What is being asked:
In the records below, find the lines that include "acetylcarnitine" and copy each.
· · · ·
The Consensus Genome-Scale Metabolic Model of Yeast (hongzhonglu/digital_cell_course): Transport [c, p]
Organism: Saccharomyces cerevisiae S288C
26 reactions.

reaction | equation | compartment | EC | gene rule | PMID
r_1610: 4-hydroxy-2-oxoglutarate transport | 4-hydroxy-2-oxoglutarate [cytoplasm] <-> 4-hydroxy-2-oxoglutarate [peroxisome] | several | - | - | -
r_1638: acetylcarnitine transport | O-acetylcarnitine [peroxisome] -> O-acetylcarnitine [cytoplasm] | several | - | - | -
r_1647: AKG transporter, peroxisome | 2-oxoglutarate [cytoplasm] <-> 2-oxoglutarate [peroxisome] | several | - | - | -
r_1659: aspartate-glutamate transporter | L-aspartate [cytoplasm] + L-glutamate [peroxisome] <-> L-aspartate [peroxisome] + L-glutamate [cytoplasm] | several | - | - | -
r_1673: carnitine transport | (R)-carnitine [cytoplasm] -> (R)-carnitine [peroxisome] | several | - | - | -
r_1674: carnitine-acetylcarnitine carrier | (R)-carnitine [cytoplasm] + O-acetylcarnitine [peroxisome] -> (R)-carnitine [peroxisome] + O-acetylcarnitine [cytoplasm] | several | - | - | -
r_1695: CO2 transport | CO2 [cytoplasm] <-> CO2 [peroxisome] | several | - | - | -
r_1700: coenzyme A transport | CoA [peroxisome] <-> CoA [cytoplasm] | several | - | - | -
r_1747: diphosphate transport | diphosphate [cytoplasm] <-> diphosphate [peroxisome] | several | - | - | -
r_1776: fatty acid transport | octanoate [cytoplasm] <-> octanoate [peroxisome] | several | - | - | -
r_1817: glyoxylate transport | glyoxylate [cytoplasm] <-> glyoxylate [peroxisome] | several | - | - | -
r_1830: H+ diffusion | H+ [cytoplasm] <-> H+ [peroxisome] | several | - | - | -
r_1885: L-erythro-4-hydroxyglutamate transport | erythro-4-hydroxy-L-glutamic acid [cytoplasm] <-> erythro-4-hydroxy-L-glutamic acid [peroxisome] | several | - | - | -
r_1971: NMN transport | NMN [cytoplasm] <-> NMN [peroxisome] | several | - | - | -
r_1980: O2 transport | oxygen [cytoplasm] <-> oxygen [peroxisome] | several | - | - | -
r_1991: oxidized thioredoxin transport | TRX1 disulphide [cytoplasm] <-> TRX1 disulphide [peroxisome] | several | - | - | -
r_2037: reduced thioredoxin transport | TRX1 [cytoplasm] <-> TRX1 [peroxisome] | several | - | - | -
r_2087: tyrosine transport | L-tyrosine [cytoplasm] <-> L-tyrosine [peroxisome] | several | - | - | -
r_2098: water diffusion | H2O [cytoplasm] <-> H2O [peroxisome] | several | - | - | -
r_2229: butyrate (n-C4:0) transport, cytoplasm-peroxisome | butyrate [cytoplasm] <-> butyrate [peroxisome] | several | - | - | -
r_2230: hexanoate (n-C6:0) transport, cytoplasm-peroxisome | hexanoate [cytoplasm] <-> hexanoate [peroxisome] | several | - | - | -
r_4601: 3-(4-hydroxyphenyl)pyruvate transport | 3-(4-hydroxyphenyl)pyruvate [cytoplasm] + H+ [cytoplasm] <-> 3-(4-hydroxyphenyl)pyruvate [peroxisome] + H+ [peroxisome] | several | - | - | -
r_4686: propionate transport, cytosol | propionate [peroxisome] <-> propionate [cytoplasm] | several | - | - | -
r_1688: citrate/isocitrate antiport | citrate [cytoplasm] + isocitrate [peroxisome] <-> citrate [peroxisome] + isocitrate [cytoplasm] | several | - | - | -
r_1689: citrate/malate antiport | (S)-malate [cytoplasm] + citrate [peroxisome] <-> (S)-malate [peroxisome] + citrate [cytoplasm] | several | - | - | -
r_1930: malate/oxaloacetate shuttle | (S)-malate [peroxisome] + oxaloacetate [cytoplasm] <-> (S)-malate [cytoplasm] + oxaloacetate [peroxisome] | several | - | - | -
· · · ·
Solution for this problem:
r_1638: acetylcarnitine transport | O-acetylcarnitine [peroxisome] -> O-acetylcarnitine [cytoplasm] | several | - | - | -
r_1674: carnitine-acetylcarnitine carrier | (R)-carnitine [cytoplasm] + O-acetylcarnitine [peroxisome] -> (R)-carnitine [peroxisome] + O-acetylcarnitine [cytoplasm] | several | - | - | -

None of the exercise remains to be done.